The oil and gas industry, including the acquisition of exploratory licenses, is intensely competitive and many of our competitors possess and employ substantially greater resources than us.
The oil and gas industry is highly competitive in all aspects, including the exploration for, and the development of, new license areas. We operate in a highly competitive environment for acquiring exploratory licenses and hiring and retaining trained personnel. Many of our competitors possess and employ financial, technical and personnel resources substantially greater than us, which can be particularly important in the areas in which we operate. These companies may be better able to withstand the financial pressures of unsuccessful drilling efforts, sustained periods of volatility in financial markets and generally adverse global and industry‑wide economic conditions, and may be better able to absorb the burdens resulting from changes in relevant laws and regulations, which could adversely affect our competitive position.
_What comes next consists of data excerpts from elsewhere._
- Nicotinate D-ribonucleotide <=> Deamino-NAD+. Deamino-NAD+ + H2O <=> AMP + Nicotinate D-ribonucleotide (R03004, EC 3.6.1.22, 3.6.1.9). Catalysed by ectonucleotide pyrophosphatase/phosphodiesterase family member 1/3: 120474014, enpp1; NAD+ diphosphatase: 120463795, nudt12 (120463830).
- Nicotinate D-ribonucleotide <=> Nicotinate D-ribonucleoside. Nicotinate D-ribonucleotide + H2O <=> Nicotinate D-ribonucleoside + Orthophosphate (R03346, EC 3.1.3.5). Catalysed by 5'-nucleotidase: nt5c2b, nt5c1ab, nt5c1ba, nt5c2a, nt5m, nt5c2l1, nt5c1aa, nt5c1bb; 5'-nucleotidase: nt5e.
- Nicotinate D-ribonucleoside <=> Nicotinate. Nicotinate D-ribonucleoside + Orthophosphate <=> Nicotinate + alpha-D-Ribose 1-phosphate + H+ (R02295, EC 2.4.2.1). Catalysed by purine-nucleoside phosphorylase: pnp5a, pnp5b, pnp4b, pnp6, pnp4a.
- Nicotinate D-ribonucleotide <=> Nicotinate D-ribonucleoside. Nicotinate D-ribonucleotide + ADP <=> Nicotinate D-ribonucleoside + ATP (R03347, EC 2.7.1.173). Catalysed by nicotinamide/nicotinate riboside kinase: nmrk2 (120474940), mibp2 (120484858), mibp (120486394).
- NAD+ <=> Nicotinamide. NAD+ + H2O <=> Nicotinamide + ADP-ribose (R00102, EC 3.2.2.6). Catalysed by ADP-ribosyl cyclase 1: 120495013; NAD(+) hydrolase SARM1: sarm1 (120472331).
- NAD+ <=> NADP+. ATP + NAD+ <=> ADP + NADP+ (R00104, EC 2.7.1.23). Catalysed by NAD+ kinase: nadkb (120464952), nadka (120481242), nadk2 (120494627).
- NAD+ <=> Nicotinamide. NAD+ + Histone N6-acetyl-L-lysine + H2O <=> Nicotinamide + Histone-L-lysine + O-Acetyl-ADP-ribose + H+ (R10633, EC 2.3.1.286). Catalysed by NAD-dependent protein deacetylase sirtuin 1: sirt1 (120460788); NAD-dependent protein deacetylase sirtuin 2: sirt2 (120464760); NAD-dependent protein deacetylase sirtuin 3: si:dkey-103i16.6 (120462016), sirt3 (120492756); NAD-dependent protein deacetylase/lipoamidase sirtuin 4: sirt4 (120491699); NAD-dependent protein deacetylase sirtuin 5: 120461617, sirt5 (120494069); NAD-dependent protein deacetylase sirtuin 6: sirt6 (120483214); NAD-dependent protein deacetylase sirtuin 7: sirt7 (120468732).
- NAD+ <=> Nicotinamide. NAD+ + Protein N6-acetyl-L-lysine + H2O <=> Nicotinamide + Protein lysine + O-Acetyl-ADP-ribose + H+ (R10634, EC 2.3.1.286). Catalysed by NAD-dependent protein deacetylase sirtuin 1: sirt1; NAD-dependent protein deacetylase sirtuin 2: sirt2; NAD-dependent protein deacetylase sirtuin 3: si:dkey-103i16.6, sirt3; NAD-dependent protein deacetylase/lipoamidase sirtuin 4: sirt4; NAD-dependent protein deacetylase sirtuin 5: 120461617, sirt5; NAD-dependent protein deacetylase sirtuin 6: sirt6; NAD-dependent protein deacetylase sirtuin 7: sirt7.
- NAD+ <=> NADP+. NADPH + NAD+ + H+ <=> NADP+ + NADH + H+ (R13176, EC 7.1.1.1). Catalysed by proton-translocating NAD(P)+ transhydrogenase: nnt (120490688).
- dGDP <=> dGTP. dGTP + Pyruvate <=> dGDP + Phosphoenolpyruvate (R01858, EC 2.7.1.40). Catalysed by pyruvate kinase: pkmb, pkma, pklr.
- dCDP <=> dCMP. ATP + dCMP <=> ADP + dCDP (R01665, EC 2.7.4.14). Catalysed by UMP-CMP kinase: cmpk1; UMP-CMP kinase 2, mitochondrial: cmpk2.
- dCDP <=> dCMP. dCDP + H2O <=> dCMP + Orthophosphate (R01667, EC 3.6.1.12). Catalysed by dCTP diphosphatase: dctpp1.
- Links Enzyme N6-(lipoyl)lysine + 4-Methyl-2-oxopentanoate and [Dihydrolipoyllysine-residue (2-methylpropanoyl)transferase] S-(3-methylbutanoyl)dihydrolipoyllysine. 4-Methyl-2-oxopentanoate + Enzyme N6-(lipoyl)lysine <=> [Dihydrolipoyllysine-residue (2-methylpropanoyl)transferase] S-(3-methylbutanoyl)dihydrolipoyllysine + CO2 (R01702, EC 1.2.4.4). Catalysed by 2-oxoisovalerate dehydrogenase E1 component subunit alpha: bckdha; 2-oxoisovalerate dehydrogenase E1 component subunit beta: bckdhb.
- L-Arginine <=> N(omega)-Hydroxyarginine. L-Arginine + Oxygen + NADPH + H+ <=> N(omega)-Hydroxyarginine + NADP+ + H2O (R00558, EC 1.14.13.39). Catalysed by nitric-oxide synthase, brain: nos1 (120470411); nitric-oxide synthase, inducible: nos2a (120461686), nos2b (120473191).
- N(omega)-Hydroxyarginine <=> Nitric oxide. NADPH + 2 N(omega)-Hydroxyarginine + 2 Oxygen + H+ <=> NADP+ + 2 Nitric oxide + 2 L-Citrulline + 2 H2O (R00111, EC 1.14.13.39). Catalysed by nitric-oxide synthase, brain: nos1; nitric-oxide synthase, inducible: nos2a, nos2b.
- 4-Guanidinobutanoate <=> 4-Aminobutanoate. L-Arginine + 4-Aminobutanoate <=> L-Ornithine + 4-Guanidinobutanoate (R01989, EC 2.1.4.1). Catalysed by glycine amidinotransferase: gatm.
- 4-Aminobutanoate <=> Homocarnosine. Homocarnosine + H2O <=> 4-Aminobutanoate + L-Histidine (R01992, EC 3.4.13.18). Catalysed by cytosolic nonspecific dipeptidase: cndp2.
- 4-Guanidinobutanoate <=> 4-Aminobutanoate. 4-Guanidinobutanoate + H2O <=> 4-Aminobutanoate + Urea (R01990, EC 3.5.3.7). Catalysed by taurocyamine/4-guanidinobutanoate/3-guanidinopropanoate hydrolase: agmat (120463603).
- D-Arginine <=> 5-Guanidino-2-oxopentanoate. D-Arginine + H2O + Oxygen <=> 5-Guanidino-2-oxopentanoate + Ammonia + Hydrogen peroxide (R02923, EC 1.4.3.3). Catalysed by D-amino-acid oxidase: dao.2.
- L-Citrulline <=> L-Arginine. 2 L-Arginine + 4 Oxygen + 3 NADPH + 3 H+ <=> 2 Nitric oxide + 2 L-Citrulline + 3 NADP+ + 4 H2O (R00557, EC 1.14.13.39). Catalysed by nitric-oxide synthase, brain: nos1; nitric-oxide synthase, inducible: nos2a, nos2b.
- Pyridoxal phosphate <=> Pyridoxamine phosphate. Pyridoxamine phosphate + H2O + Oxygen <=> Pyridoxal phosphate + Ammonia + Hydrogen peroxide (R00277, EC 1.4.3.5). Catalysed by pyridoxamine 5'-phosphate oxidase: pnpo.
- Pyridoxamine phosphate <=> Pyridoxamine. ATP + Pyridoxamine <=> ADP + Pyridoxamine phosphate (R02493, EC 2.7.1.35). Catalysed by pyridoxine kinase: pdxka, pdxkb.
- Pyridoxamine phosphate <=> Pyridoxamine. Pyridoxamine + Orthophosphate <=> Pyridoxamine phosphate + H2O (R02494, EC 3.1.3.74). Catalysed by pyridoxal phosphatase: pdxp, 120482769; pyridoxal phosphate phosphatase PHOSPHO2: phospho2.
- D-Gluconic acid <=> D-Glucono-1,5-lactone. D-Glucono-1,5-lactone + H2O <=> D-Gluconic acid (R01519, EC 3.1.1.17). Catalysed by gluconolactonase: rgn.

Our ability to acquire additional prospects and to find and develop reserves in the future will depend on our ability to evaluate and select suitable licenses and to consummate transactions in a highly competitive environment. Also, there is substantial competition for available capital for investment in the oil and gas industry. As a result of these and other factors, we may not be able to compete successfully in an intensely competitive industry, which could cause a material adverse effect on our results of operations and financial condition.
Participants in the oil and gas industry are subject to numerous laws, regulations, and other legislative instruments that can affect the cost, manner or feasibility of doing business.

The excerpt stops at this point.